Brat Summer est mort, vive Brat Summer

Brat Summer, l'improbable phénomène en ligne nommé d'après le sixième album de Charli XCX qui réfractait brièvement la culture pop – de la maternité aux cigarettes analogiques en passant par les drogues nasales – à travers son prisme chartreuse, est décédé dimanche 21 juillet sur X, anciennement connu sous le nom de Twitter. Cela datait d'un peu plus de 80 jours.

Brat Summer a commencé début mai de cette année lorsque Charli XCX, née Charlotte Emma Aitchison, est passée pour un set surprise à Lot Radio de Brooklyn. Sa performance a attiré des foules de fans vers un petit conteneur d'expédition sur Nassau Avenue tandis qu'une armée de Brooklyniens transportant du popper empêchait le trafic déjà problématique à la frontière Williamsburg-Greenpoint.

Alors que Charli était perché devant un grand mur peint dans la teinte désormais emblématique du vert désordonné (Pantone 3507C), en synchronisation labiale avec « 360 », GOSSEAvec le deuxième single à ressort de , le potentiel viral du lancement de son album a été mis en évidence. Lorsque quatre mots – « Je suis ta référence préférée » – stylisés dans la police minuscule sans empattement de l'album, sont apparus sur le mur de Brooklyn, apparemment du jour au lendemain, quelques semaines plus tard, la communauté en ligne a semblé se rallier à l'unanimité autour de son mandat : avoir un Brat. Été.

Les possibilités de Brat Summer étaient multiples, allant d'ennuyer votre petit ami en vacances à préparer une soupe de courgettes réfrigérée en passant par saluer la « fêtarde originale des 365 », la Statue de la Liberté. Chaque fois que le « Brat Wall » de Brooklyn recevait une nouvelle couche de peinture, des légions d'adhérents de Brat Summer analysaient avec impatience son message comme un ancien cunéiforme. Il est difficile d'oublier où vous étiez le jour où le panneau d'affichage a soudainement lu « L orde », un aperçu du remix collaboratif de GOSSE« Fille, tellement déroutante. » Il s’est avéré que Brat Summer avait aussi pour objectif de se faire pardonner.

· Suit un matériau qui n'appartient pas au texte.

MapMan bin: External stimuli response > symbiont > arbuscule branching > GRAS transcription factor (RAM1)
Species: Solanum lycopersicum
Database: MapMan bin assignment (MapMan store resource 539)
Identifier: 26.10.2.1
Parent terms: is a External stimuli response > symbiont > arbuscule branching

Genes assigned to this bin (1):
- LOC101261388 (GRAS family protein RAM1-like)
  pcdh7b group (pcdh7b, pcdh11, pcdh20l, pcdh9, 111951084 [PCDHD1], 111966037 [PCDHD1], 111980878 [PCDHD1], 111981961 [PCDHD1], 112071255 [PCDHD1]) -| ppp1cab group; ctnnb1
  111965722 [PCDH12_17_18] group (111965722 [PCDH12_17_18], 111965730 [PCDH12_17_18], 112068343 [PCDH12_17_18], 112075245 [PCDH12_17_18]) -> the complex of 111953459 [GSK3B]/111970998 [GSK3B]/111979128 [GSK3B] + apc/apc2/111952475 [APC] + csnk1a1/111967340 [CSNK1A] (indirect effect)
  111965722 [PCDH12_17_18] group -> taok1a group (taok1a, taok3a, taok2b, taok2a, 111961467 [TAO], 111980970 [TAO])
  111965722 [PCDH12_17_18] group --- cdh11/111972393 [CDH2]/111975458 [CDH2]
  mapk12a group (mapk12a, mapk13, mapk14a, 111949493 [P38], 111949504 [P38], 111951416 [P38], 111951418 [P38], 111962512 [P38], 111966845 [P38], 111966852 [P38], 111969695 [P38], 111970954 [P38], 111976670 [P38]) -> the complex of 111972393 [CDH2]/111975458 [CDH2] + 111965722 [PCDH12_17_18] group + taok1a group
  erbb2 group -> rras2 group (rras2, kras, 111974115 [RRAS2], 111953290 [MRAS], 111952380 [HRAS], 111962576 [HRAS], 111952297 [KRAS], zgc:55558) (indirect effect)
  rras2 group -> raf1a/111976869 [RAF1]
  raf1a/111976869 [RAF1] -> map2k2b group (map2k2b, 111972098 [MAP2K2], 111975763 [MAP2K2], 111978999 [MAP2K2]) (phosphorylation)
  map2k2b group -> mapk3/111971459 [ERK] (phosphorylation)
  111965722 [PCDH12_17_18] group --- 111972393 [CDH2]/111975458 [CDH2]; the complex of wasf1 + abi2/111970930 [ABI2] + 111971089 [NCKAP1]/111977703 [NCKAP1] + cyfip2
  the complex of wasf1 + abi2/111970930 [ABI2] + 111971089 [NCKAP1]/111977703 [NCKAP1] + cyfip2 -> arpc5b group
  112074402 [ACTB_G1] -> 111972393 [CDH2]/111975458 [CDH2]; gabra5 group (gabra5, gabrd, gabrg1, gabrg2, 111964263 [GABRR], 111972535 [GABRR], 112068095 [GABRR], 111950755 [GABRA], 111950949 [GABRA], 111966551 [GABRD], 111953154 [GABRG], 111964147 [GABRQ]) (indirect effect)
  111965722 [PCDH12_17_18] group --- gabra5 group
  erbin/111963937 [ERBIN] -| shoc2
  shoc2 -> rras2 group
  111969729 [PKP1]/111970468 [PKP1]/111970554 [PKP1] -| the complex of ywhaba group (ywhaba, ywhaqa, ywhag2, ywhah, 111954322 [YWHAB_Q_Z], 111963104 [YWHAB_Q_Z], 111966164 [YWHAB_Q_Z], 111968887 [YWHAB_Q_Z], 111969654 [YWHAB_Q_Z], 111976607 [YWHAB_Q_Z], 111949377 [YWHAE], 111950376 [YWHAE], 111960497 [YWHAE], 111980334 [YWHAE], 111964098 [YWHAG_H], 111980742 [YWHAG_H], 112070312 [YWHAG_H], 112080497 [YWHAG_H]) + wwtr1/111973573 [YAP1]
  pkp2/112079311 [PKP2] -> wwtr1/111973573 [YAP1] (indirect effect)
  pcdh15b/111977924 [PCDH15] --- the complex of 111961761 [LHFPL] + 111956495 [TMIE] + cib2
  ush1g/111971784 [USH1C]/111968167 [USH1G] --- myo1ha group (myo1ha, myo1f, myo1d, myo1ea, 111949736 [MYO1], 111950651 [MYO1], 111954799 [MYO1], 111956037 [MYO1], 111958099 [MYO1], 111959417 [MYO1], 111960496 [MYO1], 111961461 [MYO1], 111967672 [MYO1], 111972279 [MYO1], 111977383 [MYO1])
  wnt16 group -> the complex of lrp5/111952930 [LRP5_6] + fzd2 group
  the complex of lrp5/111952930 [LRP5_6] + fzd2 group -> ctnnb1 (indirect effect)
  ctnnb1 -> the complex of tcf7 group + 111968246 [EP300] group
  the complex of 111957078 [DSG2] group (111957078 [DSG2], 111975461 [DSG2], si:ch73-74h11.1, 111979160 [DSG2]) + 111956925 [DSC2]/111975542 [DSC2]/111979414 [DSC2] --- the complex of pkp2 group (pkp2, 111969729 [PKP1], 111970468 [PKP1], 111970554 [PKP1], 112079311 [PKP2]) + dspa group (dspa, 111971218 [DSP], 111975539 [DSP], 111979761 [DSP]) + 111982360 [JUP]/112068018 [JUP]
  the complex of 111957078 [DSG2] group + 111956925 [DSC2]/111975542 [DSC2]/111979414 [DSC2] -> scn1ba group (scn1ba, scn5lab, 111954749 [SCN1B], 111956218 [SCN1B], 111956238 [SCN1B], 111958820 [SCN1B], 112068525 [SCN1B], si:ch211-225p5.8, 111949469 [SCN4B], 111951008 [SCN4B], 111960550 [SCN4B], 111980534 [SCN4B], 112068568 [SCN5A]) (indirect effect)
  the complex of pkp2 group + dspa group + 111982360 [JUP]/112068018 [JUP] --- krt18b group (krt18b, krt1-c5, krt98, krt5, ngs, vimr2, vim, si:ch211-243g18.2, 111966855 [KRT1], 111966856 [KRT1], 111970454 [KRT1], 111970982 [KRT1], 111976645 [KRT1], 111979931 [KRT1], 111980048 [KRT1], 111980080 [KRT1], 111980309 [KRT1], 111981006 [KRT1], 111981473 [KRT1], 111981509 [KRT1], 111982316 [KRT1], 111982367 [KRT1], 111982372 [KRT1], 111982393 [KRT1], 111982437 [KRT1], 111982454 [KRT1], 111982613 [KRT1], 111962262 [KRT2], 111962271 [KRT2], 111966853 [KRT2], 111966854 [KRT2], 111970452 [KRT2], 111970453 [KRT2], 111970538 [KRT2], 111976671 [KRT2], 111977284 [KRT2], 112071207 [KRT2], 111964699 [DES], 111958284 [VIM], 111961242 [VIM], 112070754 [VIM])
  111982360 [JUP]/112068018 [JUP] -| ctnnb1
  112074880 [DCHS1_2]/112075543 [DCHS1_2] --- 112068224 [FAT4]
  112068224 [FAT4] --- 112071661 [AMOTL]; pals1a/111954123 [MPP5]/111963587 [MPP5]; rereb/111970702 [RERE]/112069963 [RERE]
  celsr3 group (celsr3, 111966898 [CELSR3], 111970591 [CELSR2], 111975553 [CELSR2], 111951213 [CELSR1], 111951305 [CELSR1], 111962159 [CELSR1], 111971911 [CELSR1]) --- the complex of celsr3 group + vangl1
  fat1a --- rereb/111970702 [RERE]/112069963 [RERE]; abi2 group (abi2, cyfip2, wasf1, 111970930 [ABI2], 111971089 [NCKAP1], 111977703 [NCKAP1]); enah group (enah, vaspb, 112072028 [EVL], 111949368 [VASP], 111950390 [VASP], 111981666 [VASP])
  vangl1 -> prickle1a/111966651 [PRICKLE]
  wnt11f2 group (wnt11f2, 112077565 [WNT5], 112077742 [WNT5], 111950700 [WNT11], 111951103 [WNT11], 111981264 [WNT11]) -> the complex of celsr3 group + fzd2 group
  the complex of celsr3 group + fzd2 group -> the complex of 111949694 [DVL] group + 112080204 [ANKRD6]
  the complex of 111949694 [DVL] group + 112080204 [ANKRD6] -> daam1a group (daam1a, daam2, 111954004 [DAAM], 111968542 [DAAM])
  the complex of 111949694 [DVL] group + 112080204 [ANKRD6] -> rac2 group (indirect effect)
  daam1a group -+- rhoab group
  rhoab group -> mapk10 group (mapk10, 111951896 [JNK], 111961224 [JNK], 111964417 [JNK], 111965385 [JNK], 111967720 [JNK], 111978139 [JNK], 111978569 [JNK]) (indirect effect)
  rac2 group -> mapk10 group (indirect effect)
MapMan bin: Amino acid metabolism > shikimate group amino acid biosynthesis > shikimate pathway > 3-dehydroquinate synthase (DHQS)
Species: Chenopodium quinoa
Database: MapMan bin assignment (MapMan store resource 546)
Identifier: 4.5.1.2
Parent terms: is a Amino acid metabolism > shikimate group amino acid biosynthesis > shikimate pathway

Genes assigned to this bin (2):
- aur62003338-ra
- aur62029500-ra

Au cours de son existence courte mais intense, Brat Summer a conquis le cœur non seulement des fans de Charli XCX (connus sous le nom de « Angels »), mais aussi d'une large coalition d'adeptes, anciens et nouveaux : les Millennials s'accrochant à de faux souvenirs de la musique dance sale du début des années 2000, les zoomers qui ont perdu une grande partie de leurs précieuses années hédonistes à cause du confinement pandémique, et même des tout-petits, dont les adorables lectures erronées des paroles les plus sinistres de l'album deviendraient prémonitoires après sa disparition. Sa définition glissante : Tony Soprano avait-il un Brat Summer sur sa bouée verte de piscine ? Pourriez-vous encore avoir un Brat Summer si vous aviez une routine d'étirements ? Cela n'a fait qu'amplifier l'impact de Brat Summer. Même le train G passait un été de Brat Summer – travaillant de temps en temps, traînant principalement à Brooklyn.

Les responsables des médias sociaux ont pris note du chic simple et contre-intuitif de la pochette de l'album, et bientôt, X et Instagram ont été inondés d'interprétations mimétiques. Fin juin, mois de la sortie de l'album, certains commençaient à se méfier de la durée que pourrait durer Brat Summer. Pourrait-il survivre en étant coopté par des dirigeants de marques qui s'effondreraient à la moindre bouffée de Rush ? Ou, comme tant d’autres phénomènes en ligne qui se sont libérés des cloîtres d’Internet, se ratatinerait-il et mourrait-il dans le monde réel, comme une rangée de fleurs d’hosta se fanant sous une vague de chaleur ?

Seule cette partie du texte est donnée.